- Task directions -
Please reproduce, exactly and in full, the lines running from the one that contains "- PAK1 interacts" to the end of the entries.

··· Supplied material ···

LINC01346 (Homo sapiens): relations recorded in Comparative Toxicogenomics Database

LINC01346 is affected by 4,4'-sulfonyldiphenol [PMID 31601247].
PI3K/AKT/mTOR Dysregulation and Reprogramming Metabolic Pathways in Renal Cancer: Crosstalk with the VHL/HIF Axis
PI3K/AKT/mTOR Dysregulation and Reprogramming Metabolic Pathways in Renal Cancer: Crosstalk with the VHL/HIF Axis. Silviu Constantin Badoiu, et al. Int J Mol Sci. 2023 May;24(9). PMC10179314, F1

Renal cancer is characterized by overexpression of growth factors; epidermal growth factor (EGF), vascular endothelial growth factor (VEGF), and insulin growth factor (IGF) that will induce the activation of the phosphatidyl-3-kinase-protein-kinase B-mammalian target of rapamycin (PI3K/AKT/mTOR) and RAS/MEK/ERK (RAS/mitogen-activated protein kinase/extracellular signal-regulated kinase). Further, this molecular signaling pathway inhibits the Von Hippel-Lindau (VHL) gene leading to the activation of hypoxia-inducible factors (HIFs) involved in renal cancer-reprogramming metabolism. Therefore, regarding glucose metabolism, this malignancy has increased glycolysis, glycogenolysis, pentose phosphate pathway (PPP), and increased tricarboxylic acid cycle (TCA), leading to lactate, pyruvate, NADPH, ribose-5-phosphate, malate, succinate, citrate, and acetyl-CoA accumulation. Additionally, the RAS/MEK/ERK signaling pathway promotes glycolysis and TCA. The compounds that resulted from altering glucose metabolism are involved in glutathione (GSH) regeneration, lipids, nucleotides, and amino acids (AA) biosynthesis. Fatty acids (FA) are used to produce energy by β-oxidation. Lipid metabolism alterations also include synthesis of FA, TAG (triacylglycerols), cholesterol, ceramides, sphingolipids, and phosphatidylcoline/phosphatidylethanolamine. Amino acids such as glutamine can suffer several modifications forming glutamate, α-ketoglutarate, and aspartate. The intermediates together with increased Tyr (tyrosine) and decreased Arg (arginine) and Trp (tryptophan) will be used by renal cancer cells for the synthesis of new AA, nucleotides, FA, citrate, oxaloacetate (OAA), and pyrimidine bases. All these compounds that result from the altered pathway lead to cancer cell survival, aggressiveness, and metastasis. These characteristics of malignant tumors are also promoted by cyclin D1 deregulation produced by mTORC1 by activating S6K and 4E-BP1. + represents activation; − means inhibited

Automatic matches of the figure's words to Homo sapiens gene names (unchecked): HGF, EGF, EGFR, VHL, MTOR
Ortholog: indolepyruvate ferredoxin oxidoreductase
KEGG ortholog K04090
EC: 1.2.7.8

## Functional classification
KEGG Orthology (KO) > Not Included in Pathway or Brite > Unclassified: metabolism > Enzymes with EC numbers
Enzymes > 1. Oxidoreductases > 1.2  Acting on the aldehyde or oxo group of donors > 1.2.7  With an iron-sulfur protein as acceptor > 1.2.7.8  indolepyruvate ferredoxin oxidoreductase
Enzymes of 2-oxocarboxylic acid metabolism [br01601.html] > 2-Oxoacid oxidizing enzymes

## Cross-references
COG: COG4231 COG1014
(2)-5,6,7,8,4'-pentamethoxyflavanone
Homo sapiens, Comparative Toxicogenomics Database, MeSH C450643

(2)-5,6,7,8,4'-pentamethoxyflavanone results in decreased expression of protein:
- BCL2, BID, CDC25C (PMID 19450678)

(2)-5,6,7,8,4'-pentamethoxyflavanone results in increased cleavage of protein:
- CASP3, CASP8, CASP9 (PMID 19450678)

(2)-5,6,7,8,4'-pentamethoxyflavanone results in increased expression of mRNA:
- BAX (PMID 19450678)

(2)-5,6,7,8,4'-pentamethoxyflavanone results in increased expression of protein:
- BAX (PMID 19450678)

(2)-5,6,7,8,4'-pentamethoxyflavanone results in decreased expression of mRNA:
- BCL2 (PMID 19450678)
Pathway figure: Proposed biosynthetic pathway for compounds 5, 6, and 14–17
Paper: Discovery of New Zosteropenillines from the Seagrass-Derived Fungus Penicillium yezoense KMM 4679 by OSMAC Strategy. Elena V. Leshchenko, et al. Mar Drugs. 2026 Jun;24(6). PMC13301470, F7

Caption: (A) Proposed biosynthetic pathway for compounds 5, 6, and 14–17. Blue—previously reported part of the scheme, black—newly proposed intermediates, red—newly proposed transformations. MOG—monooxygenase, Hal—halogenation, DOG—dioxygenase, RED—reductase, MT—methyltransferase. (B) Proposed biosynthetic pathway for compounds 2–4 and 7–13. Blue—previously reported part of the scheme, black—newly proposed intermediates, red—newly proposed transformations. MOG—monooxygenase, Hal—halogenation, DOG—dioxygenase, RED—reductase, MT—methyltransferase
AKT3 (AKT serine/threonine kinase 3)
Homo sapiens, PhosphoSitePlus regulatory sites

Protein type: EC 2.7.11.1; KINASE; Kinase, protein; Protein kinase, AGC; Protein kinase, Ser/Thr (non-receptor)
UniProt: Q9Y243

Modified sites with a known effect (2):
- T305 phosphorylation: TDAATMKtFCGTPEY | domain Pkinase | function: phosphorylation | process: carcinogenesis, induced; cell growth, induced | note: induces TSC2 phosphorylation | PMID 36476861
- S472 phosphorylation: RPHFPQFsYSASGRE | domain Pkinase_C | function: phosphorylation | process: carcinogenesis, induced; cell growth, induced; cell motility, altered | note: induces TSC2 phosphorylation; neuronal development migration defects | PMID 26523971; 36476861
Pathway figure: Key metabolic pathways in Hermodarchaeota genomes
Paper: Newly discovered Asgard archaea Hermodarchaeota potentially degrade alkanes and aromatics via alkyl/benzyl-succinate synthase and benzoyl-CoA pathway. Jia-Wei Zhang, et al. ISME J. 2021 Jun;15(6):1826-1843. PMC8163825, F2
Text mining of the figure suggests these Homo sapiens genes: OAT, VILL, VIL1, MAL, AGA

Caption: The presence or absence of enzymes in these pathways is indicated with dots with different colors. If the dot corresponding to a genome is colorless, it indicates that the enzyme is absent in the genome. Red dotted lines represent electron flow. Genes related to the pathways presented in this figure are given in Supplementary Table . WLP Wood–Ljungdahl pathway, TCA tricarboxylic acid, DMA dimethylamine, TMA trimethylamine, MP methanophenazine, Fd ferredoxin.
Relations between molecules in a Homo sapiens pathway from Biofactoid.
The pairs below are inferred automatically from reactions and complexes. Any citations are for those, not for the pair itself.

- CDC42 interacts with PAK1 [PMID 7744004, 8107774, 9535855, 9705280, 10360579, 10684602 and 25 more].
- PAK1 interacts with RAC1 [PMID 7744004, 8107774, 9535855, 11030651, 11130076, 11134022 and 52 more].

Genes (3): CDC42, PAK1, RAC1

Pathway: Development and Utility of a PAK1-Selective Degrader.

···

- Worked solution -
- PAK1 interacts with RAC1 [PMID 7744004, 8107774, 9535855, 11030651, 11130076, 11134022 and 52 more].

Genes (3): CDC42, PAK1, RAC1

Pathway: Development and Utility of a PAK1-Selective Degrader.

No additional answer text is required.